→ **ACTIVITY**
Search the data for "deacetylase". Return each matching line.

◇ ◇ ◇ ◇ ◇

Compound: HJ445A
Species: Homo sapiens
Database: Probes & Drugs

Targets (4):
- CYP2C19 (cytochrome P450 family 2 subfamily C member 19): biochemical pActivity 4.73
- CYP2C9 (cytochrome P450 family 2 subfamily C member 9): biochemical pActivity 4.83
- CYP3A4 (cytochrome P450 family 3 subfamily A member 4): biochemical pActivity 4.46
- MYOF (myoferlin): biochemical pActivity 6.77
regulation of neuron apoptotic process
Caenorhabditis elegans, Gene Ontology annotations

Any process that modulates the occurrence or rate of cell death by apoptotic process in neurons.

Identifier: GO:0043523
Synonyms: regulation of apoptosis of neuronal cells; regulation of apoptosis of neurons; regulation of neuron programmed cell death; regulation of neuronal cell programmed cell death; regulation of programmed cell death of neuronal cells; regulation of programmed cell death, neurons
Parent terms: is a regulation of apoptotic process
Regulates: regulates neuron apoptotic process
Child terms with annotated genes: negative regulation of neuron apoptotic process (3); positive regulation of neuron apoptotic process (3)
Aspect: biological process
Evidence codes: IMP mutant phenotype

Genes annotated directly (1):
- tor-2 (Torsin): involved in, IMP PMID:15829632

Further genes annotated to more specific terms (6):
tag-120 csp-1 tra-1 ced-3 Y42H9AR.2 xbx-6
# regulation of histone deacetylation (GO:0031063)

Organism: Drosophila melanogaster
Source: FlyEnrichr library GO Biological Process GeneRIF
Set type: genes linked to the term through PubMed papers that mention both

Genes (16):
- Lsd-1 (Lipid storage droplet-1)
- HDAC1 (Histone deacetylase 1)
- CBP (sarcoplasmic calcium-binding protein)
- Nap1 (Nucleosome assembly protein 1)
- HDAC3 (Histone deacetylase 3)
- Kdm5 (Lysine demethylase 5)
- Kdm4A (Lysine demethylase 4A)
- asf1 (anti-silencing factor 1)
- 192347
- Sin3A (Sin3A)
- Jra (Jun-related antigen)
- Pc (Polycomb)
- Sirt1 (Sirtuin 1)
- Pi3K92E (Phosphatidylinositol 3-kinase 92E)
- trx (trithorax)
- N (Notch)
Organism: Danio rerio
Source: Gene Ontology annotations
Aspect: biological process
Evidence codes: IEA electronic annotation; IEP expression pattern; IGI genetic interaction; IMP mutant phenotype

Genes annotated directly (17):
- chrd (chordin): acts upstream of or within, IGI with ZFIN:ZDB-MRPHLNO-050221-6, ZFIN:ZDB-MRPHLNO-060320-5, ZFIN:ZDB-MRPHLNO-101102-5 PMID:19418450
- dlx3b (distal-less homeobox 3b): acts upstream of or within, IGI with ZFIN:ZDB-MRPHLNO-050208-13, ZFIN:ZDB-MRPHLNO-070504-2 PMID:12070088; IGI with ZFIN:ZDB-MRPHLNO-050208-13, ZFIN:ZDB-MRPHLNO-070504-3 PMID:12070088; IGI with ZFIN:ZDB-MRPHLNO-070504-1, ZFIN:ZDB-MRPHLNO-070504-2 PMID:12070088; IGI with ZFIN:ZDB-MRPHLNO-070504-1, ZFIN:ZDB-MRPHLNO-070504-3 PMID:12070088; 8 more
- dlx4b (distal-less homeobox 4b): acts upstream of or within, IGI with ZFIN:ZDB-MRPHLNO-050208-13, ZFIN:ZDB-MRPHLNO-070504-2 PMID:12070088; IGI with ZFIN:ZDB-MRPHLNO-050208-13, ZFIN:ZDB-MRPHLNO-070504-3 PMID:12070088; IGI with ZFIN:ZDB-MRPHLNO-070504-1, ZFIN:ZDB-MRPHLNO-070504-2 PMID:12070088; IGI with ZFIN:ZDB-MRPHLNO-070504-1, ZFIN:ZDB-MRPHLNO-070504-3 PMID:12070088; 2 more
- fgf3 (fibroblast growth factor 3): acts upstream of or within, IGI with fgf8a PMID:12642489; IMP PMID:14757644; IMP PMID:15459102; IGI with ZFIN:ZDB-GENO-070430-5, ZFIN:ZDB-MRPHLNO-060705-2 PMID:17522161; 1 more
- fgf8a (fibroblast growth factor 8a): acts upstream of or within, IGI with fgf3 PMID:12642489; IGI with pax8 PMID:15459102; IMP PMID:15459102; IMP PMID:17522161; 1 more
- fsta (follistatin a): acts upstream of or within, IGI with ZFIN:ZDB-MRPHLNO-050221-6, ZFIN:ZDB-MRPHLNO-060320-5, ZFIN:ZDB-MRPHLNO-101102-5 PMID:19418450
- gata3 (GATA binding protein 3): acts upstream of or within, IGI with ZFIN:ZDB-MRPHLNO-061106-7, ZFIN:ZDB-MRPHLNO-101026-8 PMID:23078916
- hnf1ba (HNF1 homeobox Ba): acts upstream of or within, IMP PMID:17137573
- msx1b (muscle segment homeobox 1b): acts upstream of or within, IGI with ZFIN:ZDB-MRPHLNO-070215-2, ZFIN:ZDB-MRPHLNO-070215-3 PMID:16631154 | involved in, IEA
- msx2b (muscle segment homeobox 2b): involved in, IEA
- msx3 (muscle segment homeobox 3): acts upstream of or within, IGI with ZFIN:ZDB-MRPHLNO-070215-1, ZFIN:ZDB-MRPHLNO-070215-2 PMID:16631154 | involved in, IEA
- pax8 (paired box 8): acts upstream of or within, IGI with ZFIN:ZDB-GENO-980202-981 PMID:15459102; IGI with ZFIN:ZDB-GENO-980202-822, ZFIN:ZDB-MRPHLNO-050208-1, ZFIN:ZDB-MRPHLNO-050208-2 PMID:15604103; IGI with ZFIN:ZDB-MRPHLNO-041109-2, ZFIN:ZDB-MRPHLNO-041109-4, ZFIN:ZDB-MRPHLNO-050208-1, ZFIN:ZDB-MRPHLNO-050208-2 PMID:15604103; IGI with ZFIN:ZDB-MRPHLNO-050208-1, ZFIN:ZDB-MRPHLNO-050208-13, ZFIN:ZDB-MRPHLNO-050208-2 PMID:15604103; 3 more
- smad5 (SMAD family member 5): acts upstream of or within, IEP PMID:9676195
- sox3 (SRY-box transcription factor 3): acts upstream of or within, IGI with ZFIN:ZDB-MRPHLNO-050208-1, ZFIN:ZDB-MRPHLNO-050208-2, ZFIN:ZDB-MRPHLNO-100527-3 PMID:21215261; IMP PMID:21215261
- sox9a (SRY-box transcription factor 9a): acts upstream of or within, IGI with dlx3b, dlx4b PMID:12668634
- stm (starmaker): acts upstream of or within, IEP PMID:14551434
- tfap2a (transcription factor AP-2 alpha): acts upstream of or within, IGI with ZFIN:ZDB-MRPHLNO-080220-1, ZFIN:ZDB-MRPHLNO-080226-1 PMID:23078916

GO term: otic placode formation
The initial developmental process that will lead to the formation of the vertebrate inner ear. The otic placode forms as a thickening of the head ectoderm adjacent to the developing hindbrain.
Identifier: GO:0043049
Parent terms: is a ectodermal placode formation; part of otic vesicle formation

◇ ◇ ◇ ◇ ◇

→ **TASK RESULT**
- HDAC1 (Histone deacetylase 1)
- HDAC3 (Histone deacetylase 3)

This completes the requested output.